MYDGF deficiency caused more severe podocyte injury in DKD mice, including the disruption of slit diaphragm proteins (nephrin and podocin) and an increase in desmin expression and podocyte apoptosis, and subsequently caused more severe glomerular injury and increased albuminuria by 39.6% compared with those of wild-type DKD mice (p < 0.01). Inversely, MYDGF replenishment attenuated podocyte and glomerular injury in both wild-type and Mydgf knockout DKD mice and then decreased albuminuria by 36.7% in wild-type DKD mice (p < 0.01) and 34.9% in Mydgf knockout DKD mice (p < 0.01). Moreover, recombinant MYDGF preserved nephrin expression and inhibited podocyte apoptosis in vitro and ex vivo. Mechanistically, the renoprotection of MYDGF was attributed to the activation of the Akt/Bcl-2-associated death promoter (BAD) pathway.
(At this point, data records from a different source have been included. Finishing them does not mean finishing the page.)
One subsystem of SiFBA (taritkonuntakiet/dphil-fba-models), a genome-scale metabolic model of an organism or community that the file does not name: 3 reactions and 16 genes.

1. RXN0-5224:NIL, EC 4.2.1.1
   H2O + CARBON-DIOXIDE <-> H2CO3 + H+  (cytoplasm)
   Genes: (SOLYC10G083890.1) or (SOLYC09G008420.2) or (SOLYC02G062600.2) or (SOLYC06G075060.1) or (SOLYC04G080570.2) or (SOLYC09G009830.2) or (SOLYC02G067750.2) or (SOLYC05G005490.2) or (SOLYC06G075050.1) or (SOLYC02G085040.2) or (SOLYC10G079270.1) or (SOLYC09G010970.2) or (SOLYC03G019720.2) or (SOLYC11G069640.1) or (SOLYC06G075070.2) or (SOLYC02G086820.2)

2. RXN0-5224:NIL, EC 4.2.1.1
   H2O + CARBON-DIOXIDE <-> H2CO3 + H+  (plastid)
   Genes: (SOLYC10G083890.1) or (SOLYC09G008420.2) or (SOLYC02G062600.2) or (SOLYC06G075060.1) or (SOLYC04G080570.2) or (SOLYC09G009830.2) or (SOLYC02G067750.2) or (SOLYC05G005490.2) or (SOLYC06G075050.1) or (SOLYC02G085040.2) or (SOLYC10G079270.1) or (SOLYC09G010970.2) or (SOLYC03G019720.2) or (SOLYC11G069640.1) or (SOLYC06G075070.2) or (SOLYC02G086820.2)

3. RXN0-5224:NIL, EC 4.2.1.1
   H2O + CARBON-DIOXIDE <-> H2CO3 + H+  (mitochondrion)
   Genes: (SOLYC10G083890.1) or (SOLYC09G008420.2) or (SOLYC02G062600.2) or (SOLYC06G075060.1) or (SOLYC04G080570.2) or (SOLYC09G009830.2) or (SOLYC02G067750.2) or (SOLYC05G005490.2) or (SOLYC06G075050.1) or (SOLYC02G085040.2) or (SOLYC10G079270.1) or (SOLYC09G010970.2) or (SOLYC03G019720.2) or (SOLYC11G069640.1) or (SOLYC06G075070.2) or (SOLYC02G086820.2)

Genes: SOLYC10G083890.1, SOLYC09G008420.2, SOLYC02G062600.2, SOLYC06G075060.1, SOLYC04G080570.2, SOLYC09G009830.2, SOLYC02G067750.2, SOLYC05G005490.2, SOLYC06G075050.1, SOLYC02G085040.2, SOLYC10G079270.1, SOLYC09G010970.2, SOLYC03G019720.2, SOLYC11G069640.1, SOLYC06G075070.2, SOLYC02G086820.2

Subsystem: cyanate degradation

CONCLUSIONS/INTERPRETATION: The study demonstrates that MYDGF protects podocytes from injury and prevents the progression of DKD, providing a novel strategy for the treatment of DKD. Graphical abstract.
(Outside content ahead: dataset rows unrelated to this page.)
One subsystem of Gut microbiome atlas model msp_0637, a genome-scale metabolic model of Alistipes sp. Marseille-P2431 (metagenomic species pangenome msp_0637): 8 reactions.
The model file names no subsystems; reactions are grouped by the subsystem or pathway that their identifiers have in BiGG, VMH, KEGG or MetaCyc.

- CoA + Propionyladenylate → AMP + Propionyl-CoA in the cytosol. Propinol adenylate:CoA ligase (AMP-forming) (EC 6.2.1.1, 6.2.1.17), no gene assigned.
- Propionyl-CoA + Electron-transferring flavoprotein ⇌ Acrylyl-CoA + Reduced electron-transferring flavoprotein in the cytosol. Propanoyl-CoA:(acceptor) 2,3-oxidoreductase (EC 1.3.99.3), no gene assigned.
- Glycerone-phosphate → Phosphate + H+ + 2-Oxopropanal in the cytosol. Glycerone-phosphate phospho-lyase (EC 4.2.3.3), no gene assigned.
- NADPH + H+ + 2-Oxopropanal → NADP + Acetol in the cytosol. aldose reductase (methylglyoxal) (EC 1.1.1.-), no gene assigned.
- ADP + Propionyl phosphate → ATP + H+ + Propionate in the cytosol. ATP:acetate phosphotransferase (EC 2.7.2.1, 2.7.2.15), no gene assigned.
- PPi + Propionyladenylate → ATP + H+ + Propionate in the cytosol. Propanoate:CoA ligase (AMP-forming) (EC 6.2.1.1, 6.2.1.17), no gene assigned.
- Acetate + Acetoacetyl-CoA ⇌ Acetyl-CoA + Acetoacetate in the cytosol. Acetoacetyl-CoA:acetate CoA-transferase (EC 2.8.3.8), no gene assigned.
- CoA + 2-Oxobutyrate → Formate + Propionyl-CoA in the cytosol. Acetyl-CoA:formate C-acetyltransferase (EC 2.3.1.54), no gene assigned.

Subsystem: Propanoate metabolism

目的/假设:髓系来源生长因子(MYDGF)主要由骨髓来源细胞分泌,已知其在糖尿病小鼠模型中可促进胰高血糖素样肽-1的产生并改善糖脂代谢,但MYDGF在糖尿病肾病(DKD)中的功能鲜为人知。在此,我们研究了MYDGF是否能预防DKD的进展。
在体内实验中,采用功能缺失和功能获得策略来评估MYDGF对蛋白尿和肾小球病理损伤的影响。我们使用链脲佐菌素处理的Mydgf基因敲除和野生型小鼠,给予高脂饮食以诱导DKD模型。然后,在接受腺相关病毒介导的Mydgf基因转移治疗的Mydgf基因敲除和野生型DKD小鼠中评估蛋白尿、肾小球损伤和足细胞损伤。在体外和离体实验中,在条件永生化小鼠足细胞和从非糖尿病野生型小鼠分离的肾小球中,用重组MYDGF处理后评估裂孔隔膜蛋白nephrin的表达和足细胞凋亡。
MYDGF缺乏导致DKD小鼠中更严重的足细胞损伤,包括裂孔隔膜蛋白(nephrin和podocin)的破坏、结蛋白表达增加和足细胞凋亡增加,随后导致比野生型DKD小鼠更严重的肾小球损伤,蛋白尿增加39.6%(p<0.01)。相反,补充MYDGF可减轻野生型和Mydgf基因敲除DKD小鼠的足细胞和肾小球损伤,然后使野生型DKD小鼠的蛋白尿减少36.7%(p<0.01),Mydgf基因敲除DKD小鼠的蛋白尿减少34.9%(p<0.01)。此外,重组MYDGF在体外和离体实验中均可保留nephrin表达并抑制足细胞凋亡。从机制上讲,MYDGF的肾脏保护作用归因于Akt/Bcl-2相关死亡促进因子(BAD)途径的激活。
结论/解读:该研究表明,MYDGF可保护足细胞免受损伤并预防DKD的进展,为DKD的治疗提供了一种新策略。图形摘要。